Pero el médico le interrumpió sin miramientos:

—Déjate de cantinelas. Veamos qué nos has traído.

El dueño de la casa cogió un libro, se dirigió al sofá y se puso a leer, tan ausente como si en la habitación no hubiera una alma. El hombrecillo le miró con melancolía; hubiera preferido mil veces tratar con el educado señor que con el matasanos, al que sabía correoso.

Samuel apuntó una silla y pidió a la campesina que se sentara. Ella le miró con ojos vacíos y se quedó donde estaba. El doctor repitió pacientemente la orden pero la chica ni se inmutó, era obvio que no comprendía lo que se le estaba diciendo.
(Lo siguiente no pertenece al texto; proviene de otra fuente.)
3. Palmitoyl CoA oxygen 2 oxidoreductase, EC 1.3.3.6, 1.3.8.9, 1.3.99.-
   H+ + FAD + Palmitoyl-CoA (n-C16:0CoA) <-> FADH2 + Trans-Hexadec-2-enoyl-CoA  (cytosol)
   Genes: Paraburkholderia_fungorum_MAG_04__testmultiplegenomes.RAST.CDS.6445 or (Paraburkholderia_fungorum_MAG_04__testmultiplegenomes.RAST.CDS.7139 or Paraburkholderia_fungorum_MAG_04__testmultiplegenomes.RAST.CDS.307 or Paraburkholderia_fungorum_MAG_04__testmultiplegenomes.RAST.CDS.6549 or Paraburkholderia_fungorum_MAG_04__testmultiplegenomes.RAST.CDS.5475 or Paraburkholderia_fungorum_MAG_04__testmultiplegenomes.RAST.CDS.5645 or Paraburkholderia_fungorum_MAG_04__testmultiplegenomes.RAST.CDS.6564 or Paraburkholderia_fungorum_MAG_04__testmultiplegenomes.RAST.CDS.5337 or Paraburkholderia_fungorum_MAG_04__testmultiplegenomes.RAST.CDS.1784 or Paraburkholderia_fungorum_MAG_04__testmultiplegenomes.RAST.CDS.5367 or Paraburkholderia_fungorum_MAG_04__testmultiplegenomes.RAST.CDS.1434 or Paraburkholderia_fungorum_MAG_04__testmultiplegenomes.RAST.CDS.7690 or Paraburkholderia_fungorum_MAG_04__testmultiplegenomes.RAST.CDS.5385 or Paraburkholderia_fungorum_MAG_04__testmultiplegenomes.RAST.CDS.3886 or Paraburkholderia_fungorum_MAG_04__testmultiplegenomes.RAST.CDS.6813 or Paraburkholderia_fungorum_MAG_04__testmultiplegenomes.RAST.CDS.5435 or Paraburkholderia_fungorum_MAG_04__testmultiplegenomes.RAST.CDS.624 or Paraburkholderia_fungorum_MAG_04__testmultiplegenomes.RAST.CDS.2814) or (Paraburkholderia_fungorum_MAG_04__testmultiplegenomes.RAST.CDS.5478 or Paraburkholderia_fungorum_MAG_04__testmultiplegenomes.RAST.CDS.1666 or Paraburkholderia_fungorum_MAG_04__testmultiplegenomes.RAST.CDS.1438 or Paraburkholderia_fungorum_MAG_04__testmultiplegenomes.RAST.CDS.1433 or Paraburkholderia_fungorum_MAG_04__testmultiplegenomes.RAST.CDS.2819)

4. Glutaryl CoA acceptor 2 3 oxidoreductase decarboxylating, EC 1.3.99.7
   H+ + FAD + Glutaryl-CoA mitochondria -> CO2 + FADH2 + Crotonoyl-CoA  (cytosol)
   Genes: (Paraburkholderia_fungorum_MAG_04__testmultiplegenomes.RAST.CDS.5337 or Paraburkholderia_fungorum_MAG_04__testmultiplegenomes.RAST.CDS.1784 or Paraburkholderia_fungorum_MAG_04__testmultiplegenomes.RAST.CDS.6564 or Paraburkholderia_fungorum_MAG_04__testmultiplegenomes.RAST.CDS.5645 or Paraburkholderia_fungorum_MAG_04__testmultiplegenomes.RAST.CDS.5475 or Paraburkholderia_fungorum_MAG_04__testmultiplegenomes.RAST.CDS.307 or Paraburkholderia_fungorum_MAG_04__testmultiplegenomes.RAST.CDS.6549 or Paraburkholderia_fungorum_MAG_04__testmultiplegenomes.RAST.CDS.7139 or Paraburkholderia_fungorum_MAG_04__testmultiplegenomes.RAST.CDS.2814 or Paraburkholderia_fungorum_MAG_04__testmultiplegenomes.RAST.CDS.6813 or Paraburkholderia_fungorum_MAG_04__testmultiplegenomes.RAST.CDS.5435 or Paraburkholderia_fungorum_MAG_04__testmultiplegenomes.RAST.CDS.624 or Paraburkholderia_fungorum_MAG_04__testmultiplegenomes.RAST.CDS.7690 or Paraburkholderia_fungorum_MAG_04__testmultiplegenomes.RAST.CDS.1434 or Paraburkholderia_fungorum_MAG_04__testmultiplegenomes.RAST.CDS.3886 or Paraburkholderia_fungorum_MAG_04__testmultiplegenomes.RAST.CDS.5385 or Paraburkholderia_fungorum_MAG_04__testmultiplegenomes.RAST.CDS.5367) or Paraburkholderia_fungorum_MAG_04__testmultiplegenomes.RAST.CDS.4188

5. Butanoyl CoA oxygen 2 oxidoreductase, EC 1.3.3.6, 1.3.8.1, 1.3.99.-
   FADH2 + Crotonoyl-CoA -> H+ + FAD + Butanoyl-CoA  (cytosol)
   Genes: Paraburkholderia_fungorum_MAG_04__testmultiplegenomes.RAST.CDS.6445 or (Paraburkholderia_fungorum_MAG_04__testmultiplegenomes.RAST.CDS.1784 or Paraburkholderia_fungorum_MAG_04__testmultiplegenomes.RAST.CDS.5337 or Paraburkholderia_fungorum_MAG_04__testmultiplegenomes.RAST.CDS.6564 or Paraburkholderia_fungorum_MAG_04__testmultiplegenomes.RAST.CDS.5645 or Paraburkholderia_fungorum_MAG_04__testmultiplegenomes.RAST.CDS.5475 or Paraburkholderia_fungorum_MAG_04__testmultiplegenomes.RAST.CDS.6549 or Paraburkholderia_fungorum_MAG_04__testmultiplegenomes.RAST.CDS.307 or Paraburkholderia_fungorum_MAG_04__testmultiplegenomes.RAST.CDS.7139 or Paraburkholderia_fungorum_MAG_04__testmultiplegenomes.RAST.CDS.2814 or Paraburkholderia_fungorum_MAG_04__testmultiplegenomes.RAST.CDS.624 or Paraburkholderia_fungorum_MAG_04__testmultiplegenomes.RAST.CDS.5435 or Paraburkholderia_fungorum_MAG_04__testmultiplegenomes.RAST.CDS.6813 or Paraburkholderia_fungorum_MAG_04__testmultiplegenomes.RAST.CDS.3886 or Paraburkholderia_fungorum_MAG_04__testmultiplegenomes.RAST.CDS.5385 or Paraburkholderia_fungorum_MAG_04__testmultiplegenomes.RAST.CDS.7690 or Paraburkholderia_fungorum_MAG_04__testmultiplegenomes.RAST.CDS.1434 or Paraburkholderia_fungorum_MAG_04__testmultiplegenomes.RAST.CDS.5367)

6. S 3 Hydroxybutanoyl CoA hydro lyase, EC 4.2.1.-, 4.2.1.17, 4.2.1.55
   (S)-3-Hydroxybutanoyl-CoA -> H2O + Crotonoyl-CoA  (cytosol)
   Genes: (Paraburkholderia_fungorum_MAG_04__testmultiplegenomes.RAST.CDS.7919 or Paraburkholderia_fungorum_MAG_04__testmultiplegenomes.RAST.CDS.6706 or Paraburkholderia_fungorum_MAG_04__testmultiplegenomes.RAST.CDS.8608 or Paraburkholderia_fungorum_MAG_04__testmultiplegenomes.RAST.CDS.1456 or Paraburkholderia_fungorum_MAG_04__testmultiplegenomes.RAST.CDS.1667 or Paraburkholderia_fungorum_MAG_04__testmultiplegenomes.RAST.CDS.4926 or Paraburkholderia_fungorum_MAG_04__testmultiplegenomes.RAST.CDS.2810 or Paraburkholderia_fungorum_MAG_04__testmultiplegenomes.RAST.CDS.1145 or Paraburkholderia_fungorum_MAG_04__testmultiplegenomes.RAST.CDS.4197 or Paraburkholderia_fungorum_MAG_04__testmultiplegenomes.RAST.CDS.5476 or Paraburkholderia_fungorum_MAG_04__testmultiplegenomes.RAST.CDS.1441 or Paraburkholderia_fungorum_MAG_04__testmultiplegenomes.RAST.CDS.6420 or Paraburkholderia_fungorum_MAG_04__testmultiplegenomes.RAST.CDS.5492 or Paraburkholderia_fungorum_MAG_04__testmultiplegenomes.RAST.CDS.936 or Paraburkholderia_fungorum_MAG_04__testmultiplegenomes.RAST.CDS.7915 or Paraburkholderia_fungorum_MAG_04__testmultiplegenomes.RAST.CDS.6655 or Paraburkholderia_fungorum_MAG_04__testmultiplegenomes.RAST.CDS.2609 or Paraburkholderia_fungorum_MAG_04__testmultiplegenomes.RAST.CDS.5336) or Paraburkholderia_fungorum_MAG_04__testmultiplegenomes.RAST.CDS.3261

7. S 3 Hydroxybutanoyl CoA 3 epimerase, EC 5.1.2.3
   (S)-3-Hydroxybutanoyl-CoA <-> 3hbcoa_R  (cytosol)
   Genes: Paraburkholderia_fungorum_MAG_04__testmultiplegenomes.RAST.CDS.2609 or Paraburkholderia_fungorum_MAG_04__testmultiplegenomes.RAST.CDS.1667

8. Octanoyl CoA oxygen 2 oxidoreductase, EC 1.3.3.6, 1.3.99.-, 1.3.99.13
   H+ + FAD + Octanoyl-CoA (n-C8:0CoA) <-> FADH2 + Trans-Oct-2-enoyl-CoA  (cytosol)
   Genes: Paraburkholderia_fungorum_MAG_04__testmultiplegenomes.RAST.CDS.6445 or (Paraburkholderia_fungorum_MAG_04__testmultiplegenomes.RAST.CDS.5367 or Paraburkholderia_fungorum_MAG_04__testmultiplegenomes.RAST.CDS.7690 or Paraburkholderia_fungorum_MAG_04__testmultiplegenomes.RAST.CDS.1434 or Paraburkholderia_fungorum_MAG_04__testmultiplegenomes.RAST.CDS.3886 or Paraburkholderia_fungorum_MAG_04__testmultiplegenomes.RAST.CDS.5385 or Paraburkholderia_fungorum_MAG_04__testmultiplegenomes.RAST.CDS.6813 or Paraburkholderia_fungorum_MAG_04__testmultiplegenomes.RAST.CDS.5435 or Paraburkholderia_fungorum_MAG_04__testmultiplegenomes.RAST.CDS.624 or Paraburkholderia_fungorum_MAG_04__testmultiplegenomes.RAST.CDS.2814 or Paraburkholderia_fungorum_MAG_04__testmultiplegenomes.RAST.CDS.7139 or Paraburkholderia_fungorum_MAG_04__testmultiplegenomes.RAST.CDS.307 or Paraburkholderia_fungorum_MAG_04__testmultiplegenomes.RAST.CDS.6549 or Paraburkholderia_fungorum_MAG_04__testmultiplegenomes.RAST.CDS.6564 or Paraburkholderia_fungorum_MAG_04__testmultiplegenomes.RAST.CDS.5475 or Paraburkholderia_fungorum_MAG_04__testmultiplegenomes.RAST.CDS.5645 or Paraburkholderia_fungorum_MAG_04__testmultiplegenomes.RAST.CDS.1784 or Paraburkholderia_fungorum_MAG_04__testmultiplegenomes.RAST.CDS.5337) or (Paraburkholderia_fungorum_MAG_04__testmultiplegenomes.RAST.CDS.1666 or Paraburkholderia_fungorum_MAG_04__testmultiplegenomes.RAST.CDS.5478 or Paraburkholderia_fungorum_MAG_04__testmultiplegenomes.RAST.CDS.1433 or Paraburkholderia_fungorum_MAG_04__testmultiplegenomes.RAST.CDS.1438 or Paraburkholderia_fungorum_MAG_04__testmultiplegenomes.RAST.CDS.2819)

Alarmado por el sesgo que tomaban las cosas, el hombrecillo intervino:


Séntate alí
—le espetó con sequedad.

La siseante música galaica irritó sobremanera al doctor.

—Ni siquiera habla español. Ya te la puedes llevar ahora mismo.

Habló enfurecido, dirigiéndose al hombrecillo con ademanes teatrales; exagerar su descontento estipulaba un agravio sobre el que negociaría rebaja en el precio de la chica. Pero León se inmiscuyó arruinándole la estrategia.

—Tampoco habrá mucho que hablar.

El asunto, un mero trámite doméstico, le resultaba tedioso, deseaba que se liquidara con prontitud.

El médico gruñó, le hubiera gustado seguir luciéndose con una buena disputa; cuestión de prurito personal, se consideraba un negociador astuto. Pero la muchacha ya estaba sentada en la silla y su labor era hacer un examen médico. Acercó una lámpara y desabrochó su maletín sin dejar de refunfuñar. Interesaba mantener vivo el mal humor para ir minando las defensas del adversario.

Abrió primero la boca de la chica, acercó un cristal de aumento y observó detenidamente la dentadura. Pese a sus condiciones de vida, la maldita conservaba sanas todas las piezas. Una auténtica proeza, pensó con envidia, a él le quedaban poquísimas en semejante estado y muy pronto tendría que recurrir a las execrables castañuelas, algo que repugnaba a su vanidad. Tras esta pequeña digresión conmiserativa volvió a su labor. Aproximó su rostro hasta casi tocar el de ella, entrecerró los ojos y se concentró en lo que sentía su nariz. Después se irguió sin poder ocultar cierta satisfacción.